カツカツカツ

城の地下にある暗い通路には、京司と数人の兵士達の足音が響き渡った。

ギー
重く厳重な鉄の扉に兵士が鍵を差し込み、手をかけると、その扉は不気味な音を立てて開いた。
その扉の中には、いくつかの牢屋がずらりと並んでおり、その中の牢屋には、反乱者と呼ばれる者が何人か捕えられている。
そして、その中の一つの牢屋の前で兵士が足を止めた。

「おい!ツキト。」

兵士が鉄格子の向こう側で、冷たい床に寝転んでいた月斗へと呼びかけた。

「あ?」

しかし、月斗は不機嫌な声を出すだけで、起き上がろうとはしない。

「起きろ!」
「は?」

月斗はその言葉に顔を歪め、兵士の方へ寝ころんだまま、視線だけをそちらに向けた。
すると、兵士の横には、見慣れない格好をした男が立っている事にすぐに気が付いた。
その男は、明らかに兵士とは違う、身分の高い者が着る衣服を身に着け、帽子から垂れる薄い布がその顔を覆っていて、月斗にはその顔を判別する事ができなくなっている。

「お前達は席を外せ。」
「!?何を…。」

すると唐突に、京司はありえない命令を口にした。
ここへ連れてくる事でさえ、宰相にしられたらクビが飛びそうな事なのに、反乱者と二人きりにするなんて、そんな危険を伴う事をさせるわけにはいかなかった。
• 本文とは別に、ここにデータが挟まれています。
ENSG00000250629, KGD4, ENSG00000200084, STMP1, MELK, ZNF497, ENSG00000224032, HAT1, AXL, ENSG00000272721, ANKMY1, LINC00547, SURF4, FGD1, GPATCH2L, ENSG00000260420, ZNF843, AC132872.1, LSM14B, LINC02532, NOAZFP, ZNF526, R3HDM4, TAF13, DCUN1D5,
WDR91, UBE3A, FRG1CP, CGB1, TSPAN4, CEMP1, OLMALINC, ZKSCAN4, RAB6C-AS1, ENSG00000206417, RUSF1-DT, ENSG00000249085, ATP5MK, NDUFV1-DT, LRBA, TRAFD1, SH3GL1, SUPV3L1, ETFA, CARD8, CD2BP2, PPP1R42, AK4, ENSG00000276609, BTG2,
CCDC88B, SPICE1, TMEM70, ENSG00000271443, SLC25A24, CPPED1, UFSP1, PCM1, MED21, ENSG00000249679, RASAL2-AS1, WNT3, AL592424.1, CAV2-DT, AKR7A2, ENSG00000245970, SLC2A9, LIPC, LDAH, CEBPB-AS1, METTL17, FNTA, SNCAIP-AS3, HIF1AN, SGCE,
LOC100128770, MFN2, CDC42EP1, ARHGEF33, RPTOR, PHF13, PSMD10, C20orf96, DDX19A-DT, ENSG00000177738, DNAJC16, C6orf89, CRTC2, TAF6, FICD, PGCKA1, FTX, CPED1, ANO7, COXFA4L3, LINC03009, RNF113A, MIR4665, AC133552.5, ZNF547,
TMEM178A, HEATR4, POM121C, EEF1AKMT2, ATR, SLC1A5, ARPIN, PTBP3, RHBDD1, PEBP1, RICTOR, DNAJC19, ZMAT1, EEA1, LINC03100, ZNF484, ENSG00000258674, NFKBIB, HSD17B7, LOXL2, MIR3124, ENSG00000224093, CCT6B, UBL5, ATXN7L1,
LITATS1, KIF9, LRCH1, TPBG, GDF11, SDK1, PANK4, TMEM254, RBM26-AS1, AC090617.2, MIR132, LRRC78P, TULP2, ENSG00000230899, ITSN2, ENSG00000257252, SPINK2, DYNC2H1, ZNF284, DBF4B, PARL, ENSG00000244619, TMEM60, SLC22A4, PIWIL4-AS1,
FZD8, MIDEAS, SNHG7, ENSG00000261514, PRSS36, ENSG00000236773, CRACR2B, ENSG00000215477, LINC01431, SELENOM, AC116036.2, CIPC, AP3M2, PCDHA11, KDM8, SPATA12, GNPNAT1, MCPH1-DT, HNRNPH2, PTGR3, RABL2B, URI1, PLXDC1, SNORD114-23, DNAJC27-AS1,
RNU6-1276P, AL353708.3, AC025442.1, ATL1, ZP1, ENSG00000251604, NIBAN1, NEMP2-DT, SNORA48, SKIC8, WDR4, ENSG00000280440, ABHD18, LOC107984643, LRRK1, NGRN, IDH3G, ATMIN, FANK1, MIR4449, ENSG00000231856, TRMT2A, GTF2F2, EPS8L2, ETS1,
TBC1D31, ZC3H13, ALKBH2, AF186192.3, ENSG00000249738, MANSC1, NUDT21, PLEKHA7, ARHGAP40, ULK3, ELAVL2, TNFRSF4, RITA1, ENSG00000255968, PIK3CA-DT, ZHX2, EIF3D, MST1L, NKIRAS1, RASSF3-AS1, SENP2, ZNF438, MRPL33, CNTD1, MSRB1,
ENSG00000228589, TGM2, JMJD8, DCLK1, MMP9, CHFR, ENSG00000224677, LOC101928053, RNU6-964P, DBN1, GLB1L, DYRK3, HAUS8, CRISPLD2, AC108134.2, PDE9A, PNPLA5, ENSG00000256966, Z95114.1, TMC7, ENSG00000250159, OXTR, PSENEN, MIR193BHG, HEATR5A-DT,
CARHSP1-DT, ENSG00000283430, ALG11, ENSG00000267278, SRRM1, MIR5191, PYROXD2, TRAPPC4, TSC2, SEMA6D, MIR7155, SACM1L, PACSIN2, TFAP2A, SMIM14-DT, ACOT9, RBM4B, FDPSP9, MIR5188, NPAS3, RUNDC1, RBM15B, MIR155HG, SLC5A3, NLGN2,
TPH2, XPOT, ADAMTS10, ENSG00000214347, CLN8, ZNF710, C5orf22, YPEL2, H1-4, XRCC4, GSTK1, ERMARD, IK, MKRN1, HRAT17, MAP3K13, MCRS1, ENSG00000275198, HARS1, HAUS2, MYO1E, PCDH1, CYP20A1, PDCD2, PSMD9,
RPL26L1-AS1, PHACTR3, POLR1E, ACAT2, COQ5, ENSG00000273049, MFAP3, IRGQ, KCTD21-AS1, CLIP3, ZFAND2B, INPP5D, FAHD2A, GPN1, UQCC1, RAPGEF2, ENSG00000229694, GTF2H2C, ABCC1, EXOSC5, APOLD1, DDR1, PTPN12, MTNAP1, EXD1,
HERC3, FKBPL, FZR1, AMMECR1, LHX2, MEGF6, DYRK1B, CRLS1, PROC, ENSG00000275559, SERINC4, ZFY, LNP1, RPL23AP77, GANC, PTPN22, NKIRAS2, TAFA2, PXT1, ENSG00000213204, HEY2-AS1, SMPD3, SCO1, HOXD10, MTMR1,
DNAH5-AS1, INHBE, USP43, TBC1D12, TALDO1, ATG4D, RNA5SP429, OR7E14P, RNU6-638P, DNAJB11, ZNF286A, CA7, ENSG00000264538, KXD1, POMK, SMARCD3, TAF1D, LOC124900637, GCC2, VASP, GDAP2, PFKFB2, TRUB2, STXBP2, IFIT2,
ENSG00000278999, CHPT1, AL034349.1, IL1R1, MTLN, PPP2R3C, FMR1-AS1, NTHL1, COX8A, PRKCZ-DT, ANKRD50, SMG1, ENSG00000263884, ANGPTL8, OTUB1, TRIM5, ARL8B, ZNF100, ARL5A, MRNIP-DT, FAM76A, NRIP1, THRAP3, FGD4, NALCN,
TBC1D25, MYLIP, DCAF1, NMUR1, PAIP2B, FGF8, AC010973.2, ENSG00000255883, TLE1, RBM48, AC025171.5, PRMT7, MRPL53, AL158211.3, CCDC38, ENSG00000245059, ACTMAP, RBKS, SDAD1P1, POLR2J4, ZFHX2, NUP35, ARRDC1-AS1, CNPY4, CIMIP6,
SMKR1, CYP4F36P, NPW, AMDHD1, SEZ6L2, PRMT1, ENSG00000235910, KNSTRN, BLOC1S1, EEF2KMT, LOC124902280, DPH3, CXorf66, NFKB2, NFAT5, WEE2-AS1, CALM2, JOSD2, PSMC2, PROM2, LUC7L2, NEURL4, RPAIN, MIR1538, TSLIG3C,
KYAT3, ATIC, CFAP58-DT, AC005746.2, YAE1, NDUFS4, UBE2B, AC003965.2, ENSG00000256206, STMN1, MTPN, BBS4, MRPS11, ENSG00000276087, CCDC22, SGSM3, ELP2, ENSG00000279859, TFIP11-DT, PPP1R7, SHROOM3, STK11, B4GALT4, TMEM167B, RNVU1-3,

それが兵士の役目。

「いいから!これは命令だ!」
「…ハッ。」

しかし、しっかりと教育をされているこの国の兵士達は、天使教の命令に逆らう事などできるわけがない。
兵士達は仕方なく、京司の様子をちらちら横目で伺いながら、鉄格子の扉の外へと歩いて行った。

「お前が月斗…。」

京司がその薄い布越しに、じっと月斗を見つめる。
その目つきの悪い人相は、札付きの悪だと一目瞭然だ。

「は?お前誰?何しに来たわけ?」

急に起き上がって鉄格子の前に立った月斗は、いつもと何ら変わらない、無礼な口調で京司に話しかけていく。